◆ WORK INSTRUCTION ◆
From the entries below, gather each line containing the word "oxopentanoate".

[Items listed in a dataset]
------------

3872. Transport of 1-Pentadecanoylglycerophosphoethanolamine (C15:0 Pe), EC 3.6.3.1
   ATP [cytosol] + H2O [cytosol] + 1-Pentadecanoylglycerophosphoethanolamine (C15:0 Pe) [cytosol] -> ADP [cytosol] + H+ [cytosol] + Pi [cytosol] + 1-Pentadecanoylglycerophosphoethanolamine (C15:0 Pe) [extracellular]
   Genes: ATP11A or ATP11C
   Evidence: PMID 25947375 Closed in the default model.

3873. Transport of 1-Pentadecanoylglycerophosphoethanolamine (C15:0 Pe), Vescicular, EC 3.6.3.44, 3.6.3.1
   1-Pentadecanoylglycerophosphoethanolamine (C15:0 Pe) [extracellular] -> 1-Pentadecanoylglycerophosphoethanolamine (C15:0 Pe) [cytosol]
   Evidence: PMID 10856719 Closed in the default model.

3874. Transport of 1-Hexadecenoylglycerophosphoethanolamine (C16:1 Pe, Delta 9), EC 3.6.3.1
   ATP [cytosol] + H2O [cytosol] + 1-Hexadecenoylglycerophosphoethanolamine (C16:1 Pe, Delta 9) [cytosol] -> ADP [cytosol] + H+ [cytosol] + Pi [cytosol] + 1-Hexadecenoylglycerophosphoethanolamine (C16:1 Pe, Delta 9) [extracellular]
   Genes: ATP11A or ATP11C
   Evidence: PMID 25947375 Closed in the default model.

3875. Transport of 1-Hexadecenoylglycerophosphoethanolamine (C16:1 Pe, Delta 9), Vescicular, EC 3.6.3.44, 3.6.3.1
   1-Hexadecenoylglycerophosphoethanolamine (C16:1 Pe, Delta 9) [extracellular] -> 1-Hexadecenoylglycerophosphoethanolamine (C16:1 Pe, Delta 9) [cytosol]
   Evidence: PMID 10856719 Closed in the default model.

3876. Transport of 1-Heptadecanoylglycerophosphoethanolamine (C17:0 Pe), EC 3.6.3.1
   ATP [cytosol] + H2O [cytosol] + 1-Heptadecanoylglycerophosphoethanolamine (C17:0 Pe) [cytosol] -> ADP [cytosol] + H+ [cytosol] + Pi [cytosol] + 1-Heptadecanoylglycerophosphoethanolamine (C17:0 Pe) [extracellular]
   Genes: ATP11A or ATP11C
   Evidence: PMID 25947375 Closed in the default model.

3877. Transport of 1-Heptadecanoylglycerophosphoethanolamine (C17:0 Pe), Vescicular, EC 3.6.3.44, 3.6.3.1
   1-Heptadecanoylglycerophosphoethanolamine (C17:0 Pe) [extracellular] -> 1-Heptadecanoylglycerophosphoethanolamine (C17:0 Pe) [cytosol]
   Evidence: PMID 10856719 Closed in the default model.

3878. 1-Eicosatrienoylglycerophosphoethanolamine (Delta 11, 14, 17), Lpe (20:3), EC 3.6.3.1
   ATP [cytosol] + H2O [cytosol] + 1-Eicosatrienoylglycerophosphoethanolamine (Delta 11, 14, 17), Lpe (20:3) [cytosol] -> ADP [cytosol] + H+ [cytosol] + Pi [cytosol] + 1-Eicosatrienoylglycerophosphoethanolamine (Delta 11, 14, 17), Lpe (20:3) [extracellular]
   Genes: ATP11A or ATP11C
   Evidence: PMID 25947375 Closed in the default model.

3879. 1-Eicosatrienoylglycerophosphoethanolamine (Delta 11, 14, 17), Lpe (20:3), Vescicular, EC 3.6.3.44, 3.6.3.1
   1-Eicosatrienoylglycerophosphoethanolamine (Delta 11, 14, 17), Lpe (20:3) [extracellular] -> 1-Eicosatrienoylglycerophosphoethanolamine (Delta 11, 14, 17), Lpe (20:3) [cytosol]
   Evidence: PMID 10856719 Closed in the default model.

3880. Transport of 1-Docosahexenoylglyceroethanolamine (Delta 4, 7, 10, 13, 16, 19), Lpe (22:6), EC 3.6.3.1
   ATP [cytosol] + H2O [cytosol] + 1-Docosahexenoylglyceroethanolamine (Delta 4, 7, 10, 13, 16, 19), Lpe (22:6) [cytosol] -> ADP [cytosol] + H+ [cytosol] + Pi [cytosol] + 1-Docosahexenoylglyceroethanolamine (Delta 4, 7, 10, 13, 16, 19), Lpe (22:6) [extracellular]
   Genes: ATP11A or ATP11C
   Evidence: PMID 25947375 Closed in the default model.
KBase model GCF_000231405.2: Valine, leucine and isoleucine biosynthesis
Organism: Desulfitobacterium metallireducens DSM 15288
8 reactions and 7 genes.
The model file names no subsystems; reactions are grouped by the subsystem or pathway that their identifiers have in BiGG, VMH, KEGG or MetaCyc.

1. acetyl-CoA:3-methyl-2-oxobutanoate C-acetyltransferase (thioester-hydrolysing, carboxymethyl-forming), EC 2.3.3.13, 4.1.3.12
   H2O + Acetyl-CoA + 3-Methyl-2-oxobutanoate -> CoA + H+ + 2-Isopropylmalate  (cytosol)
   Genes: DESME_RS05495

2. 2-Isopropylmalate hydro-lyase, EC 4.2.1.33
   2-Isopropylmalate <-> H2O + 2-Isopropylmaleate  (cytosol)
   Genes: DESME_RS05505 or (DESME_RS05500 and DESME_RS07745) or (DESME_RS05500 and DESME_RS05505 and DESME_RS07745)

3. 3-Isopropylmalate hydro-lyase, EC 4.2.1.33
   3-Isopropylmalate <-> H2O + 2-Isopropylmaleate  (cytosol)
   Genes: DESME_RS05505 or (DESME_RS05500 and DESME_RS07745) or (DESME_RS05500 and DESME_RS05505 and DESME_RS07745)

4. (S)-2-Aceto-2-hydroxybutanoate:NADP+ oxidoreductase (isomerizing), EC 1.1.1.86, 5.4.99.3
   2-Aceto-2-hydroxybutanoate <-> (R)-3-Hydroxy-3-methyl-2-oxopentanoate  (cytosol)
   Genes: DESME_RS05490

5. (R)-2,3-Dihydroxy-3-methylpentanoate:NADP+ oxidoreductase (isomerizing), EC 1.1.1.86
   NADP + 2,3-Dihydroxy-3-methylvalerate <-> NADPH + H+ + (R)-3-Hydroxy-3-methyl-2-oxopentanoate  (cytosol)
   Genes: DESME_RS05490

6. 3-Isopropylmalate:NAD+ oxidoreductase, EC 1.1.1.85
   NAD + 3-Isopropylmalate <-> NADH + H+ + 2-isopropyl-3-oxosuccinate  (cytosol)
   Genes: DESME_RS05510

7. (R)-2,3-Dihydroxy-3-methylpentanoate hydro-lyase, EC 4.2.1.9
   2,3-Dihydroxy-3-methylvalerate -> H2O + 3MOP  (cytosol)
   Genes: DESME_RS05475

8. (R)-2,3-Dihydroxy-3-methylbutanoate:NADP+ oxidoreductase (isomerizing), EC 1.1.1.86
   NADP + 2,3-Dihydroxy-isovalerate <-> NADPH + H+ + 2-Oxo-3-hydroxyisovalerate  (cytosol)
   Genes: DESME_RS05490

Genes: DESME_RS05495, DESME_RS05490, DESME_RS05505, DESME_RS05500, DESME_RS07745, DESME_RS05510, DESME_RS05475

------------

◆ ANSWER BOX ◆
   2-Aceto-2-hydroxybutanoate <-> (R)-3-Hydroxy-3-methyl-2-oxopentanoate  (cytosol)
   NADP + 2,3-Dihydroxy-3-methylvalerate <-> NADPH + H+ + (R)-3-Hydroxy-3-methyl-2-oxopentanoate  (cytosol)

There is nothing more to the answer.